Segment Start: Provided data

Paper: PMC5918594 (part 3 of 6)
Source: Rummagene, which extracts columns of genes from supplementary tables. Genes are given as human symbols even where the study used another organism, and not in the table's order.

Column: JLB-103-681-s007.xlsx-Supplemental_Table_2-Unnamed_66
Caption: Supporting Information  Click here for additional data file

Segment End: Provided data

## Aim of the task
Exactly the lines from the one containing "Column: JLB-103-681-s007.xlsx-Supplemental_Table_2-Unnamed_66" through the last line of the material above are to be returned, with nothing else.

## Response
Column: JLB-103-681-s007.xlsx-Supplemental_Table_2-Unnamed_66
Caption: Supporting Information  Click here for additional data file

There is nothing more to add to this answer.